**Exercise aim:** Word for word, transcribe the data below from the line with "L-Glutamate + 5forthf" to the line with "Genes: WP_009528224.1", keeping both of those lines.

[Data excerpts]
• • •

One subsystem of EMBL GEMs Peptoanaerobacter stomatis CM2, a genome-scale metabolic model of Peptoanaerobacter stomatis CM2: 10 reactions and 6 genes.
The model file names no subsystems; reactions are grouped by the subsystem or pathway that their identifiers have in BiGG, VMH, KEGG or MetaCyc.

1. Dihydrofolate reductase
   7,8-Dihydrofolate + Nicotinamide adenine dinucleotide phosphate <-> Nicotinamide adenine dinucleotide phosphate - reduced + Folate  (cytosol)
   Genes: WP_009526511.1

2. Formimidoyltransferase cyclodeaminase reversible, EC 4.3.1.4
   2 H+ + 5forthf c -> 5,10-Methenyltetrahydrofolate + Ammonium  (cytosol)

3. Methenyltetrahydrofolate cyclohydrolase, EC 3.5.4.9
   H2O + 5,10-Methenyltetrahydrofolate <-> 10-Formyltetrahydrofolate + H+  (cytosol)
   Genes: WP_009527030.1 or WP_009528223.1

4. Methylenetetrahydrofolate dehydrogenase (NADP), EC 1.5.1.5
   5,10-Methylenetetrahydrofolate + Nicotinamide adenine dinucleotide phosphate <-> 5,10-Methenyltetrahydrofolate + Nicotinamide adenine dinucleotide phosphate - reduced  (cytosol)
   Genes: WP_009527030.1

5. Glycolaldehyde dehydrogenase, EC 1.2.1.21
   Glycolaldehyde + H2O + Nicotinamide adenine dinucleotide -> Glycolate + 2 H+ + Nicotinamide adenine dinucleotide - reduced  (cytosol)

6. Formimidoyltransferase cyclodeaminase, EC 4.3.1.4
   L-Glutamate + 5forthf c <-> H+ + 5,6,7,8-Tetrahydrofolate + N-Formimidoyl-L-glutamate  (cytosol)
   Genes: WP_009528290.1

7. Formate-tetrahydrofolate ligase, EC 6.3.4.3
   ATP + Formate + 5,6,7,8-Tetrahydrofolate -> 10-Formyltetrahydrofolate + ADP + Phosphate  (cytosol)
   Genes: WP_009528224.1

8. 5,10-methylenetetrahydrofolate reductase (NADH), EC 1.5.1.20
   2 H+ + 5,10-Methylenetetrahydrofolate + Nicotinamide adenine dinucleotide - reduced -> 5-Methyltetrahydrofolate + Nicotinamide adenine dinucleotide  (cytosol)
   Genes: WP_009527983.1

9. 5,10-methylenetetrahydrofolate reductase (NADH), EC 1.5.1.20
   H+ + 5,10-Methylenetetrahydrofolate + Nicotinamide adenine dinucleotide - reduced -> 5-Methyltetrahydrofolate + Nicotinamide adenine dinucleotide  (cytosol)
   Genes: WP_009527983.1

10. 5 10 methylenetetrahydrofolatereductase  NADPH, EC 1.5.1.20
   2 H+ + 5,10-Methylenetetrahydrofolate + Nicotinamide adenine dinucleotide phosphate - reduced -> 5-Methyltetrahydrofolate + Nicotinamide adenine dinucleotide phosphate  (cytosol)
   Genes: WP_009527983.1

Genes: WP_009526511.1, WP_009528224.1, WP_009528290.1, WP_009527030.1, WP_009528223.1, WP_009527983.1

Subsystem: Folate Metabolism
glutathione biosynthesis

Organism: Medicago truncatula
Source: MtruncatulaCyc table of 20230103 (computationally predicted pathway/genome database)

Steps:
1. L-glutamate + L-cysteine + ATP => γ-L-glutamyl-L-cysteine + ADP + phosphate + H+ (EC 6.3.2.2; GLUTCYSLIG-RXN)
   enzyme: glutamate—cysteine ligase, encoded by MtrunA17_Chr5g0397421, MtrunA17_Chr5g0397431, MtrunA17_Chr5g0397441, MtrunA17_Chr5g0397471, MtrunA17_Chr8g0386791
2. glycine + γ-L-glutamyl-L-cysteine + ATP => glutathione + ADP + phosphate + H+ (EC 6.3.2.3; GLUTATHIONE-SYN-RXN)
   enzyme: glutathione synthetase, encoded by MtrunA17_Chr7g0273151, MtrunA17_Chr7g0273161

Genes (7): MtrunA17_Chr5g0397421, MtrunA17_Chr5g0397431, MtrunA17_Chr5g0397441, MtrunA17_Chr5g0397471, MtrunA17_Chr8g0386791, MtrunA17_Chr7g0273151, MtrunA17_Chr7g0273161

Identifier: GLUTATHIONESYN-PWY
Pathway class: Reductant Biosynthesis
Part of: γ-glutamyl cycle
Evidence in the reference record: experimental

Summary (from the reference record of this pathway):
General background: The tripeptide thiol glutathione (GSH; L-γ-glutamyl-L-cysteinylglycine) is ubiquitous in the vast majority of organisms. It is considered the most abundant low-molecular weight plant thiol reaching concentrations up to 2-3 mM in the cytoplasm [PMID 11489184]. In plants glutathione is linked to many processes, particularly to such involved in protection against a variety of environmental stresses [PMID 1530873]. Glutathione is an antioxidant that counteracts reactive oxygen species thus reducing oxidative stress. It is recognized as a major player in detoxifying xenobiotics [PMID 16665956] by forming less reactive or storage conjugates catalyzed by GHS S-transferases [PMID 15012285]. Glutathione has also been reported to detoxify air pollutants such as ozone and sulfur dioxide [PMID 16668420]. GHS is discussed as important storage form of reduced sulfur regulating inter-organ sulfur allocation and its biosynthesis seems to be coupled with the sulfate assimilation pathway (see sulfate reduction II (assimilatory)) [PMID 12481075]. Moreover, glutathione appears to act as signaling compound and its homeostasis is crucial for various pathways involved in cellular defense and sulfur metabolism [PMID 11997376]. Another main function of glutathione is to dispose supra-optimal concentrations of heavy metals such as cadmium that might affect enzyme functions and metabolic networks in plants. As a precursor for phytochelatin, the principal metal-binding agent in plants, glutathione is considered a vital component for the detoxification of heavy metals [PMID 16594069] [PMID 11402187]. About the pathway: The biosynthesis of glutathione is universally catalyzed in all organisms by two enzymes, glutamate-cysteine ligase [PMID 7937837] [PMID 15180996] regarded as the rate-limiting step of the pathway [PMID 1112810] and glutathione synthetase [PMID 8612643] [PMID 8914526] [PMID 15302873]. Those two steps comprise the conversion of L- glutamate, L-cysteine, glycine and 2 ATP to glutathione. The regulation of the plant enzymes is unlike those reported from other eucaryotes. For the glutamate-cysteine ligase a conformational change has been observed as means to modify enzyme activities in response to redox conditions. That differs from mammalian enzymes that regulate activity through a regulatory subunit of the enzyme [PMID 15180996].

• • •

**Result of the exercise:**
   L-Glutamate + 5forthf c <-> H+ + 5,6,7,8-Tetrahydrofolate + N-Formimidoyl-L-glutamate  (cytosol)
   Genes: WP_009528290.1

7. Formate-tetrahydrofolate ligase, EC 6.3.4.3
   ATP + Formate + 5,6,7,8-Tetrahydrofolate -> 10-Formyltetrahydrofolate + ADP + Phosphate  (cytosol)
   Genes: WP_009528224.1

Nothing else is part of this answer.